A woman was charged with a felony for not returning a VHS tape. She found out 21 years later.

A Texas woman doesn’t remember renting a VHS tape 22 years ago — let alone that she didn’t return it — and the place she rented it from shut its doors more than a decade ago. But the unreturned tape led to her being charged with a felony. 

Though the case was dismissed and expunged Wednesday, Caron McBride is looking into legal options. 

“It’s hurt me tremendously, and my family,” she told USA TODAY. “It makes me madder and madder the more I think about it.” 

McBride, 52, was charged with felony embezzlement of rental property in Oklahoma, where she previously lived, in March 2000 — more than a year after the tape of “Sabrina the Teenage Witch” was to be returned, court records show.

She believes her boyfriend at the time who had two young daughters rented the tape in her name. 

“He had to have,” McBride said. “I know I didn’t.” 

She added: “I have never seen one episode nor movie.” 

McBride didn’t find out about the outstanding warrant against her until she tried to change her name on her license after getting married and moving to Texas from Oklahoma.
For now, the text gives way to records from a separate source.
Terpenoid backbone biosynthesis - Yersinia pestis D106004
KEGG pathway ypd00900
Organism: Yersinia pestis D106004 (Prokaryotes > Bacteria > Enterobacteria > Yersinia)
Class: Metabolism > Metabolism of terpenoids and polyketides

Terpenoids, also known as isoprenoids, are a large class of natural products consisting of isoprene (C5) units. There are two biosynthetic pathways, the mevalonate pathway and the non-mevalonate pathway or the MEP/DOXP pathway, for the terpenoid building blocks: isopentenyl diphosphate (IPP) and dimethylallyl diphosphate (DMAPP). The action of prenyltransferases then generates higher-order building blocks: geranyl diphosphate (GPP), farsenyl diphosphate (FPP), and geranylgeranyl diphosphate (GGPP), which are the precursors of monoterpenoids (C10), sesquiterpenoids (C15), and diterpenoids (C20), respectively. Condensation of these building blocks gives rise to the precursors of sterols (C30) and carotenoids (C40). The MEP/DOXP pathway is absent in higher animals and fungi, but in green plants the MEP/DOXP and mevalonate pathways co-exist in separate cellular compartments. The MEP/DOXP pathway, operating in the plastids, is responsible for the formation of essential oil monoterpenes and linalyl acetate, some sesquiterpenes, diterpenes, and carotenoids and phytol. The mevalonate pathway, operating in the cytosol, gives rise to triterpenes, sterols, and most sesquiterpenes.

## C5 isoprenoid biosynthesis, non-mevalonate pathway (module M00096, partly present)
1. D-Glyceraldehyde 3-phosphate + Pyruvate <=> 1-Deoxy-D-xylulose 5-phosphate. Pyruvate + D-Glyceraldehyde 3-phosphate <=> 1-Deoxy-D-xylulose 5-phosphate + CO2 (R05636, EC 2.2.1.7). Catalysed by 1-deoxy-D-xylulose-5-phosphate synthase: dxs (YPD4_2785).
2. 1-Deoxy-D-xylulose 5-phosphate => 2-C-Methyl-D-erythritol 4-phosphate. 2-C-Methyl-D-erythritol 4-phosphate + NADP+ <=> 1-Deoxy-D-xylulose 5-phosphate + NADPH + H+ (R05688, EC 1.1.1.267). Catalysed by 1-deoxy-D-xylulose-5-phosphate reductoisomerase: dxr (YPD4_0914).
3. 2-C-Methyl-D-erythritol 4-phosphate => 4-(Cytidine 5'-diphospho)-2-C-methyl-D-erythritol. 2-C-Methyl-D-erythritol 4-phosphate + CTP <=> 4-(Cytidine 5'-diphospho)-2-C-methyl-D-erythritol + Diphosphate (R05633, EC 2.7.7.60). Catalysed by 2-C-methyl-D-erythritol 4-phosphate cytidylyltransferase: ispD (YPD4_2946).
4. 4-(Cytidine 5'-diphospho)-2-C-methyl-D-erythritol => 2-Phospho-4-(cytidine 5'-diphospho)-2-C-methyl-D-erythritol. 4-(Cytidine 5'-diphospho)-2-C-methyl-D-erythritol + ATP <=> 2-Phospho-4-(cytidine 5'-diphospho)-2-C-methyl-D-erythritol + ADP (R05634, EC 2.7.1.148). Catalysed by 4-diphosphocytidyl-2-C-methyl-D-erythritol kinase: YPD4_1777.
5. 2-Phospho-4-(cytidine 5'-diphospho)-2-C-methyl-D-erythritol => 2-C-Methyl-D-erythritol 2,4-cyclodiphosphate. 2-Phospho-4-(cytidine 5'-diphospho)-2-C-methyl-D-erythritol <=> 2-C-Methyl-D-erythritol 2,4-cyclodiphosphate + CMP (R05637, EC 4.6.1.12). Catalysed by 2-C-methyl-D-erythritol 2,4-cyclodiphosphate synthase: ispF (YPD4_2945).
6. 2-C-Methyl-D-erythritol 2,4-cyclodiphosphate => 1-Hydroxy-2-methyl-2-butenyl 4-diphosphate. 2-C-Methyl-D-erythritol 2,4-cyclodiphosphate + 2 Reduced ferredoxin <=> 1-Hydroxy-2-methyl-2-butenyl 4-diphosphate + H2O + 2 Oxidized ferredoxin (R08689, EC 1.17.7.1). Catalysed by (E)-4-hydroxy-3-methylbut-2-enyl-diphosphate synthase: aarC (YPD4_2260). Alternatively: 1-Hydroxy-2-methyl-2-butenyl 4-diphosphate + H2O + Oxidized flavodoxin <=> 2-C-Methyl-D-erythritol 2,4-cyclodiphosphate + Reduced flavodoxin (R10859, EC 1.17.7.3). Catalysed by (E)-4-hydroxy-3-methylbut-2-enyl-diphosphate synthase: aarC.
7. 1-Hydroxy-2-methyl-2-butenyl 4-diphosphate => Isopentenyl diphosphate. 1-Hydroxy-2-methyl-2-butenyl 4-diphosphate + 2 Reduced ferredoxin + 2 H+ <=> Isopentenyl diphosphate + 2 Oxidized ferredoxin + H2O (R05884, EC 1.17.7.4). Catalysed by 4-hydroxy-3-methylbut-2-en-1-yl diphosphate reductase: lytB (YPD4_0416).
8. Isopentenyl diphosphate <=> Dimethylallyl diphosphate. Reaction R01123. No gene of this genome is placed on this step.

## C10-C20 isoprenoid biosynthesis, bacteria (module M00364, partly present)
1. Dimethylallyl diphosphate + Isopentenyl diphosphate => Geranyl diphosphate. Dimethylallyl diphosphate + Isopentenyl diphosphate <=> Diphosphate + Geranyl diphosphate (R01658, EC 2.5.1.1). Catalysed by farnesyl diphosphate synthase: ispA (YPD4_2784).
2. Geranyl diphosphate + Isopentenyl diphosphate => trans,trans-Farnesyl diphosphate. Geranyl diphosphate + Isopentenyl diphosphate <=> Diphosphate + trans,trans-Farnesyl diphosphate (R02003, EC 2.5.1.10). Catalysed by farnesyl diphosphate synthase: ispA.
3. trans,trans-Farnesyl diphosphate + Isopentenyl diphosphate => Geranylgeranyl diphosphate. Reaction R02061. No gene of this genome is placed on this step.

## Further reactions
* Acetoacetyl-CoA + Acetyl-CoA => (S)-3-Hydroxy-3-methylglutaryl-CoA. (S)-3-Hydroxy-3-methylglutaryl-CoA + CoA <=> Acetyl-CoA + H2O + Acetoacetyl-CoA (R01978, EC 2.3.3.10). Catalysed by hydroxymethylglutaryl-CoA synthase: YPD4_1294.
* trans-Anhydromevalonate 5-phosphate => Isopentenyl phosphate. trans-Anhydromevalonate 5-phosphate <=> Isopentenyl phosphate + CO2 (R12895, EC 4.1.1.126). Catalysed by flavin prenyltransferase: ubiX (YPD4_2517).
* 1-Hydroxy-2-methyl-2-butenyl 4-diphosphate => Dimethylallyl diphosphate. Dimethylallyl diphosphate + 2 Oxidized ferredoxin + H2O <=> 1-Hydroxy-2-methyl-2-butenyl 4-diphosphate + 2 Reduced ferredoxin + 2 H+ (R08210, EC 1.17.7.4). Catalysed by 4-hydroxy-3-methylbut-2-en-1-yl diphosphate reductase: lytB.
* trans,trans-Farnesyl diphosphate => di-trans,poly-cis-Undecaprenyl diphosphate. trans,trans-Farnesyl diphosphate + 8 Isopentenyl diphosphate <=> di-trans,poly-cis-Undecaprenyl diphosphate + 8 Diphosphate (R06447, EC 2.5.1.31). Catalysed by undecaprenyl diphosphate synthase: YPD4_0915.
* trans,trans-Farnesyl diphosphate => all-trans-Octaprenyl diphosphate. trans,trans-Farnesyl diphosphate + 5 Isopentenyl diphosphate <=> all-trans-Octaprenyl diphosphate + 5 Diphosphate (R09248, EC 2.5.1.90). Catalysed by octaprenyl-diphosphate synthase: ispB (YPD4_3239).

When she emailed the Department of Motor Vehicles in November to set up an appointment, as per COVID-19 protocols, she received a response on April 16 that she had to fix an issue in Oklahoma first. In the email response, she was given a case number and the phone number to the courthouse.

“I called it and the lady … looked up the reference number and told me it was a felony embezzlement,” McBride said. “I thought I was going to be have a heart attack.” 

She suspects having the felony on her record may have cost her job opportunities.

“I was working two jobs, sometimes three jobs,” McBride said. “I was struggling to make ends meet when I knew I was quite capable of making really good money.” 

Now, she is looking for a lawyer in Oklahoma but some have refused to take her case.

McBride said lawyers have told her that — after her story was aired on local news channels — they were contacted by people who went to jail for similar situations.

Although it is rare to have a warrant out for an arrest for over two decades, Ed Blau of Blau Law Firm, which is based in Oklahoma City, told News9, “there was no way for her to know she had this warrant.” 

“A prosecutor files charges on somebody for something serious (law enforcement is) going to go find that person,” he said. “Whereas on something like this you know they’re just going to wait until the person gets pulled over for speeding and gets taken into custody.”

In 2016, a North Carolina man was pulled over for a broken brake light when he was told he had an outstanding warrant for not returning a VHS tape of “Freddy Got Fingered” 15 years prior, according to Fortune. He was charged with a misdemeanor. 

Similarly, in 2014, a woman from South Carolina was at the sheriff’s office for other matters when she found out she had a warrant for an unreturned 2005 tape of “Monster-In-Law,” CNN reported. She had to spend the night in jail because her bond hearing couldn’t be held until the next morning, and she was released on a $2,000 bond. 

McBride said she’s glad she caught the charge. 

“I was fortunate … I didn’t get pulled over and go to jail and arrested for a felony,” she said. “Some of them weren’t.”